A2 Sociology Mass Media
All key words in the topics that are covered in AQA sociology Mass Media, I'm making these to help me revise, if it helps you too great!!
- Created by: Sam
- Created on: 05-01-12 13:28
Ownership and control
Transnational corporations (TNC): a large bussiness with operations and outlets in a range of countries.
Cross-media ownership: when a company owns a range of media forms, such as TV and newspapers.
Media conglomerate: an organisation that owns large numbers of companies in various mass media, such as television, rasio, publishing and film.
Vertical integration: when a media company controls every stage of media production, e.g. it makes and broadcasts TV programmes.
Synergy: integration of different media forms.
Market mechanism: of the media, a Pluralist argument that the media sontent is deterined by audiences through supply and demand.
Ownership and control (continued)
Old media: analogue media such as cinema, 1-5 television channels, and print media e.g. newspapers.
New media: digital media such as internet, PCs and digital TV.
Ideological state apparatus (ISA): a collection of institutions that transmit ideology that supports the existing social arrangements.
Legitimiation: (Neo-marxist) term to describe how the ideology of the ruling class is made to seem fair, just and legitimate.
Hegemony: the ideological control that the ruling-class elite have over the masses. (Neo-marxist term)
False consciousness: the illusion instilled into the working class that the capitalist system is fair for everyone in society.
Globalisation, culture and the mass media
Globalisation: increased world interconnectedness throuhgh the flow of nations, people, ideas, technology and culture in general.
Cultural imperialism: when the cultural output of one religion dominates the cultural ouput of other regions, especially the aggressive promotion of Western culture, specifically American culture, as superior to non-Western cultures. "Coca-cola-isation" or "McDonalisation" are sometimes used to describe this process.
Public sphere: a real or virtual place where people come together as equal participants in democratic discussions.
Public sphere is a concept made by Habbermas, which he defines as the area of social life that is not controlled by governemnts or the market
News and current affairs
News values: the criteria used by journalists and editors to decide if a story is newsworthy.
Dumbing down: the idea that news has become more populist and more sensational, less intelligent and less informative.

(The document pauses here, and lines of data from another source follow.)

One subsystem of SRR9219854.asm1 (Gibbons-Lab/2021_microbiome_course_data), a genome-scale metabolic model of an organism or community that the file does not name: 3 reactions and 5 genes.
The model file names no subsystems; reactions are grouped by the subsystem or pathway that their identifiers have in BiGG, VMH, KEGG or MetaCyc.

1. FORMATE-DEHYDROGENASE-NADP+-RXN
   Formate + NADP+ -> CO2 + NADPH  (cytosol)
   Genes: k141_118_25 or k141_151_22

2. NADH dehydrogenase (ubiquinone-8 & 3.5 protons), EC 1.6.5.3
   4.5 H+ [cytosol] + NADH [cytosol] + Ubiquinone-8 [cytosol] -> 3.5 H+ [extracellular space] + NAD+ [cytosol] + Ubiquinol-8 [cytosol]
   Genes: k141_224_93

3. Succinyl-coA reductase (NADPH), EC 1.2.1.76
   H+ + NADPH + Succinyl-CoA <-> CoA + NADP+ + Succinic semialdehyde  (cytosol)
   Genes: k141_131_26 or k141_166_94

Subsystem: Oxidoreduction of electron transfer metabolites
Pathway: Bacterial secretion system - Burkholderia pseudomallei A79A
KEGG pathway bpso03070
Organism: Burkholderia pseudomallei A79A (Prokaryotes > Bacteria > Betaproteobacteria > Burkholderia)
Class: Environmental Information Processing > Membrane transport

Gram-negative bacteria secrete a wide range of proteins whose functions include biogenesis of organelles, such as pilli and flagella, nutrient acquisition, virulence, and efflux of drugs and other toxins. Six distinct secretion systems have been shown to mediate protein export through the inner and outer membranes of Gram-negative bacteria. These pathways are highly conserved throughout the Gram-negative bacterial species. In Gram-positive bacteria, secreted proteins are commonly translocated across the single membrane by the Sec pathway or the two-arginine (Tat) pathway.

Genes:
* X996_1031: outer membrane efflux family protein [K12340]
* X996_4495: outer membrane efflux family protein [K12340]
* eprI (X996_3514): type III secretion apparatus needle protein [K03221]
* X996_3673: type III secretion outer membrane pore, YscC/HrcC family [K03219]
* X996_6046: type III secretion outer membrane pore, YscC/HrcC family [K03219]
* X996_6014: type III secretion apparatus lipoprotein, YscJ/HrcJ family [K03222]
* X996_3666: type III secretion apparatus lipoprotein, YscJ/HrcJ family [K03222]
* epaP (X996_6021): type III secretion apparatus protein, YscR/HrcR family [K03226]
* epaP (X996_3659): type III secretion apparatus protein, YscR/HrcR family [K03226]
* X996_6022: type III secretion , HrpO family protein [K03227]
* X996_3658: type III secretion , HrpO family protein [K03227]
* epaR (X996_6009): type III secretion apparatus protein SpaR/YscT/HrcT [K03228]
* epaR (X996_3671): type III secretion apparatus protein SpaR/YscT/HrcT [K03228]
* X996_6017: type III secretion , YscU/HrpY family protein [K03229]
* X996_3663: flhB HrpN YscU SpaS family protein [K03229]
* X996_6018: type III secretion , HrcV family protein [K03230]
* invA (X996_3519): invasion protein invA [K03230]
* X996_3662: type III secretion , HrcV family protein [K03230]
* X996_6011: type III secretion apparatus H+-transporting two-sector ATPase [K03224; EC 7.4.2.8]
* X996_3669: type III secretion apparatus H+-transporting two-sector ATPase [K03224; EC 7.4.2.8]
* epaO (X996_6020): type III secretion apparatus protein, YscQ/HrcQ family [K03225]
* epaO (X996_3524): type III secretion apparatus protein, YscQ/HrcQ family [K03225]
* epaO (X996_3660): type III secretion apparatus protein, YscQ/HrcQ family [K03225]
* X996_6012: type III secretion apparatus protein, HrpE/YscL family [K03223]
* X996_3668: type III secretion apparatus protein, HrpE/YscL family [K03223]
* gspD (X996_671): type II secretion system protein D [K02453]
* X996_668: type IV pilus biogenesis family protein [K02452]
* gspF (X996_669): type II secretion system protein F [K02455]
* gspG (X996_667): type II secretion system protein G [K02456]
* gspH (X996_666): type II secretion system protein H [K02457]
* gspI (X996_665): type II secretion system protein I [K02458]
* X996_664: hypothetical protein [K02459]
* X996_663: type II secretion system (T2SS), K family protein [K02460]
* gspL (X996_662): type II secretion system protein L [K02461]
* X996_661: type II secretion system (T2SS), M family protein [K02462]
* gspE (X996_670): type II secretion system protein E [K02454; EC 7.4.2.8]
* X996_6041: type II/IV secretion system family protein [K02454; EC 7.4.2.8]
* secD (X996_1286): export membrane protein SecD [K03072]
* secF (X996_1285): export membrane protein SecF [K03074]
* secE (X996_890): preprotein translocase, SecE subunit [K03073]
* secG (X996_3007): preprotein translocase, SecG subunit [K03075]
* secY (X996_925): preprotein translocase, SecY subunit [K03076]
* yajC (X996_1287): preprotein translocase, YajC subunit [K03210]
* yidC (X996_597): membrane protein insertase, YidC/Oxa1 family [K03217]
* secA (X996_1118): preprotein translocase, SecA subunit [K03070; EC 7.4.2.8]
* ftsY (X996_160): signal recognition particle-docking protein FtsY [K03110]
* secB (X996_232): protein-export chaperone SecB [K03071]
* ffh (X996_1158): signal recognition particle protein [K03106; EC 3.6.5.4]
* tatA (X996_992): twin arginine-targeting translocase, TatA/E family protein [K03116]
* tatB (X996_993): twin arginine-targeting protein translocase TatB [K03117]
* tatC (X996_994): twin arginine-targeting protein translocase TatC [K03118]
* X996_5464: Rhs element Vgr family protein [K11904]
* X996_4196: Rhs element Vgr family protein [K11904]
* X996_5030: Rhs element Vgr family protein [K11904]
* X996_4949: Rhs element Vgr family protein [K11904]
* X996_3555: Rhs element Vgr family protein [K11904]
* X996_4578: Rhs element Vgr family protein [K11904]
* X996_4579: Rhs element Vgr family protein [K11904]
* X996_5419: Rhs element Vgr family protein [K11904]
* X996_5058: Rhs element Vgr family protein [K11904]
* X996_4414: Rhs element Vgr family protein [K11904]
* X996_2770: Rhs element Vgr family protein [K11904]
* X996_1020: type VI secretion system effector, Hcp1 family protein [K11903]
* X996_5036: hypothetical protein [K11903]
* X996_4959: type VI secretion system effector, Hcp1 family protein [K11903]
* X996_3560: type VI secretion system effector, Hcp1 family protein [K11903]
* X996_4584: hypothetical protein [K11903]
* X996_1016: type VI secretion lipofamily protein [K11906]
* X996_5035: type VI secretion lipofamily protein [K11906]
* X996_4960: type VI secretion lipofamily protein [K11906]
* X996_4573: type VI secretion lipofamily protein [K11906]
* X996_5405: type VI secretion lipofamily protein [K11906]
* X996_1028: intracellular multiplication and macrophage-killing family protein [K11891]
* X996_5032: intracellular multiplication and macrophage-killing family protein [K11891]
* X996_4963: intracellular multiplication and macrophage-killing family protein [K11891]
* X996_3547: hypothetical protein [K11891]
* X996_4570: intracellular multiplication and macrophage-killing family protein [K11891]
* X996_5408: intracellular multiplication and macrophage-killing family protein [K11891]
* X996_1014: type IV/VI secretion system , DotU family domain protein [K11892]
* X996_5033: type VI secretion system OmpA/MotB family protein [K11892]
* X996_5040: hypothetical protein [K11892]
* X996_4962: type VI secretion system OmpA/MotB family protein [K11892]
* X996_3548: type IV/VI secretion system , DotU family domain protein [K11892]
* X996_4571: type IV/VI secretion system , DotU family domain protein [K11892]
* X996_5407: type VI secretion system OmpA/MotB family protein [K11892]
* clpV (X996_1024): type VI secretion ATPase, ClpV1 family [K11907]
* clpV (X996_4956): type VI secretion ATPase, ClpV1 family [K11907]
* clpV (X996_5019): type VI secretion ATPase, ClpV1 family [K11907]
* clpV (X996_3556): type VI secretion ATPase, ClpV1 family [K11907]
* clpV (X996_4580): type VI secretion ATPase, ClpV1 family [K11907]
* clpV (X996_5418): type VI secretion ATPase, ClpV1 family [K11907]
Transport in Escherichia coli O25:H4 (genome 2067421.3)
Subsystem of BiGGr 2067421_3, a genome-scale metabolic model of Escherichia coli O25:H4 (genome 2067421.3). It holds 132 reactions and 107 genes.
The model file names no subsystems; reactions are grouped by the subsystem or pathway that their identifiers have in BiGG, VMH, KEGG or MetaCyc.

- N-Acetylmuramate [extracellular space] → N-Acetylmuramate [periplasm]. N-acetylmuramate transport via diffusion (extracellular to periplasm), encoded by MGNJPJKJ_03763 or MGNJPJKJ_02986 or MGNJPJKJ_02442 or MGNJPJKJ_01592.
- N-Acetylmuramate [periplasm] + phosphonatoenolpyruvate [cytosol] → N-acetyl-beta-muramate 6-phosphate [cytosol] + pyruvate [cytosol]. N-acetylmuramate transport via PEP:Pyr PTS (periplasm), encoded by MGNJPJKJ_01413 and MGNJPJKJ_01414 and MGNJPJKJ_01415 and MGNJPJKJ_01351.
- nitrate [periplasm] + ubiquinol-8 [cytosol] → H2O [periplasm] + nitrite [periplasm] + ubiquinone-8 [cytosol]. Nitrate reductase (Ubiquinol-8), encoded by MGNJPJKJ_01603 and MGNJPJKJ_01606 and MGNJPJKJ_01604 and MGNJPJKJ_01602 and MGNJPJKJ_01605.
- 2 hydron [periplasm] + 3 menaquinol-8 [cytosol] + nitrite [periplasm] → 2 H2O [periplasm] + 3 menaquinone-8 [cytosol] + ammonium [periplasm]. Nitrite Reductase (Menaquinole-8, periplasm), encoded by MGNJPJKJ_04441 and MGNJPJKJ_04440 and MGNJPJKJ_04439 and MGNJPJKJ_04438.
- Periplasmic protein disulfide isomerase I (reduced) [periplasm] + menaquinone-8 [cytosol] → Periplasmic protein disulfide isomerase I (oxidized) [periplasm] + menaquinol-8 [cytosol]. DsbA protein reoxidation reaction (anaerobic), encoded by MGNJPJKJ_02718 and MGNJPJKJ_04678.
- 2 hydron [cytosol] + menaquinol-8 [cytosol] + nitrate [cytosol] → H2O [cytosol] + 2 hydron [periplasm] + menaquinone-8 [cytosol] + nitrite [cytosol]. Nitrate reductase (Menaquinol-8) (periplasm), encoded by (MGNJPJKJ_02387 and MGNJPJKJ_02386 and MGNJPJKJ_02388 and MGNJPJKJ_02389) or (MGNJPJKJ_02636 and MGNJPJKJ_02633 and MGNJPJKJ_02634 and MGNJPJKJ_02635).
- hydron [periplasm] + thymidine [periplasm] ⇌ hydron [cytosol] + thymidine [cytosol]. thymidine transport in via proton symport (periplasm), encoded by MGNJPJKJ_01425.
- adenosine [periplasm] + hydron [periplasm] ⇌ adenosine [cytosol] + hydron [cytosol]. adenosine transport in via proton symport (periplasm), encoded by MGNJPJKJ_01425.
- cytidine [periplasm] + hydron [periplasm] ⇌ cytidine [cytosol] + hydron [cytosol]. cytidine transport in via proton symport (periplasm), encoded by MGNJPJKJ_01425.
- 2 hydron [cytosol] + nitrate [cytosol] + ubiquinol-8 [cytosol] → H2O [cytosol] + 2 hydron [periplasm] + nitrite [cytosol] + ubiquinone-8 [cytosol]. Nitrate reductase (Ubiquinol-8) (periplasm), encoded by (MGNJPJKJ_02387 and MGNJPJKJ_02386 and MGNJPJKJ_02388 and MGNJPJKJ_02389) or (MGNJPJKJ_02636 and MGNJPJKJ_02633 and MGNJPJKJ_02634 and MGNJPJKJ_02635).
- Coprogen [extracellular space] + hydron [periplasm] → Coprogen [periplasm] + hydron [cytosol]. Coprogen transport via ton system (extracellular), encoded by MGNJPJKJ_02837 and MGNJPJKJ_02603 and MGNJPJKJ_00718 and MGNJPJKJ_00717.
- ATP(4-) [cytosol] + Coprogen [periplasm] + H2O [cytosol] → ADP(3-) [cytosol] + Coprogen [cytosol] + hydron [cytosol] + phosphate [cytosol]. Coprogen transport via ABC system (periplasm), encoded by MGNJPJKJ_03891 and MGNJPJKJ_03889 and MGNJPJKJ_03890.
- Fe(III)dicitrate [extracellular space] + hydron [periplasm] → Fe(III)dicitrate [periplasm] + hydron [cytosol]. Ferric-dicitrate transport via ton system (extracellular), encoded by MGNJPJKJ_02603 and MGNJPJKJ_00718 and MGNJPJKJ_00717 and MGNJPJKJ_04189.
- ATP(4-) [cytosol] + Fe(III)dicitrate [periplasm] + H2O [cytosol] → ADP(3-) [cytosol] + 2 citrate(3-) [cytosol] + iron(3+) [cytosol] + hydron [cytosol] + phosphate [cytosol]. Iron transport from ferric-dicitrate via ABC system (periplasm), encoded by MGNJPJKJ_04193 and MGNJPJKJ_04192 and MGNJPJKJ_04191 and MGNJPJKJ_04190.
- Fe-enterobactin [extracellular space] + hydron [periplasm] → Fe-enterobactin [periplasm] + hydron [cytosol]. Fe-enterobactin transport via ton system (extracellular), encoded by MGNJPJKJ_03479 and MGNJPJKJ_02603 and MGNJPJKJ_00718 and MGNJPJKJ_00717.
- ATP(4-) [cytosol] + Fe-enterobactin [periplasm] + H2O [cytosol] → ADP(3-) [cytosol] + Fe-enterobactin [cytosol] + hydron [cytosol] + phosphate [cytosol]. Fe-enterobactin transport via ABC system (periplasm), encoded by MGNJPJKJ_03472 and MGNJPJKJ_03469 and MGNJPJKJ_03471 and MGNJPJKJ_03473.
Transport, Outer Membrane in Campylobacter upsaliensis DSM 5365
Subsystem of EMBL GEMs Campylobacter upsaliensis DSM 5365, a genome-scale metabolic model of Campylobacter upsaliensis DSM 5365. It holds 7 reactions and 1 gene.
The model file names no subsystems; reactions are grouped by the subsystem or pathway that their identifiers have in BiGG, VMH, KEGG or MetaCyc.

- 4-Hydroxybenzoate [extracellular space] <=> 4-Hydroxybenzoate [periplasm]. 4-Hydroxybenzoate transport (extracellular), encoded by WP_027304375.1.
- Benzoate [extracellular space] <=> Benzoate [periplasm]. Benzoate transport via diffusion (extracellular to periplasm), encoded by WP_027304375.1.
- Guanine [extracellular space] <=> Guanine [periplasm]. Guanine transport via diffusion (extracellular to periplasm), encoded by WP_027304375.1.
- KDO(2)-lipid IV(A) [periplasm] => KDO(2)-lipid IV(A) [extracellular space]. KDO(2)-lipid IV A transport via vector (periplasm to extracellular), no gene assigned.
- Oxalate [extracellular space] <=> Oxalate [periplasm]. Oxalate:Formate antiporter (extracellular to periplasm), encoded by WP_027304375.1.
- Protoheme [periplasm] => Protoheme [extracellular space]. Protoheme transport irreversible out via diffusion (periplasm to extracellular), no gene assigned.
- Toluene [extracellular space] <=> Toluene [periplasm]. Toluene  outer membrane porin transport, encoded by WP_027304375.1.
Vitamin A metabolism in Klebsiella quasipneumoniae 700603
Subsystem of AGORA2 Klebsiella quasipneumoniae 700603, a genome-scale metabolic model of Klebsiella quasipneumoniae 700603, version 2.01. It holds 6 reactions and 15 genes.
Reactions are grouped by the subsystem they have in other AGORA2 strains.

1. Retinol Dehydrogenase (All-Trans), EC 1.1.1.1, 1.1.1.105
   NAD+ + All-trans-Retinol <=> H+ + NADH + All-trans-Retinal  (cytoplasm)
   Genes: KP700603_RS17360 or WP_004205104.1 or KP700603_RS18290 or KP700603_RS10045 or KP700603_RS19115 or KP700603_RS09290 or KP700603_RS03275 or WP_004178400.1

2. Retinal Dehydrogenase, EC 1.2.1.36
   H2O + NAD+ + All-trans-Retinal => 2 H+ + NADH + all-trans-retinoate  (cytoplasm)
   Genes: KP700603_RS14180 or WP_004204020.1

3. Retinol Isomerase (11-Cis), EC 5.2.1.7
   All-trans-Retinol <=> 11-cis-retinol  (cytoplasm)
   Genes: WP_004204598.1 or WP_002922909.1

4. Long-Chain-Alcohol O-Fatty-Acyltransferase, EC 2.3.1.75, 2.3.1.76, 2.3.1.135
   Palmitoyl-CoA (n-C16:0CoA) + 11-cis-retinol <=> 11-Cis-Retinyl-Palmitate + CoA  (cytoplasm)
   Genes: KP700603_RS23860 or WP_004201970.1 or WP_004201759.1

5. Acyl-CoA:retinol O-acyltransferase
   Acyl coenzyme A + All-trans-Retinol <=> Retinyl Ester + CoA + H+  (cytoplasm)
   Genes: WP_004201759.1 or WP_004201970.1 or KP700603_RS23860

6. retinal:NAD+ oxidoreductase
   9-cis-Retinal + H2O + NAD+ <=> 9-cis-retinoate + 2 H+ + NADH  (cytoplasm)
   Genes: WP_004204020.1 or KP700603_RS14180

Genes: KP700603_RS23860, WP_004201970.1, WP_004201759.1, KP700603_RS14180, WP_004204020.1, KP700603_RS17360, WP_004205104.1, KP700603_RS18290, KP700603_RS10045, KP700603_RS19115, KP700603_RS09290, KP700603_RS03275, WP_004178400.1, WP_004204598.1, WP_002922909.1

Narrative: the idea that stories should have a beginning, middle and end. Journalists and editors try to fit stories into this structure.
News management: spin; the way that governments and others try to manipulate the presentation of news to show themselves in a favourable light.
News diary: a journalist's planner of future newsworthy events.
Social construct: something that is defined by society and that changes according to time and place.
Audiences/crime and violence
Homogeneous audiences: an assumption that audiences have common social characteristics and react in similar ways to media texts.
Opinion leaders: influential individual in socal networks.
Heterogeneous audiences: a view that audiences have very different social characteristics and react differently to media texts.
Moral panic: when society reacts against perceived deviance, because of media representations.
secondary deviance: when crackdowns pm deviance produce further deviance in response to action by police and others.
Deviancy amplification: when the actions of the media or police cayse more crime to be detected or committed.
Representations & stereotypes
Stereotype: a preconceived, standardised and oversimplified impression of the characteristsics that typify a person, and attutude based on such a preconception.
Patriarchal: male dominace of society, and the means by which this is transmitted from generation to generation, e.g the media.
Recpetion analysis: an analysis of how people interpret and use media texts in different ways.
Ethnicity, racism and stereotypes/ sexuality and d
Tokenism: the inclusion of a figure who may be black, female, gay, and so on into a media ext to show that the text is not racist, sexist, etc.
Camp: depiction of gay people as effeminate, mincing men with high voices.
Heterosexual gaze: the idea that homosexual issues are presented by the media from a heterosexual viewpoint.
(No key words on class and age)
Old and new media
Technological determinism: the concept that a society's technology determines its cultural values, social structure or history.
Interactivity: when audiences and participants play an active role in creating and responding to media content.
Virtual community: a community that is formed through digital interaction and that has no physical existance e.g. world of warcraft.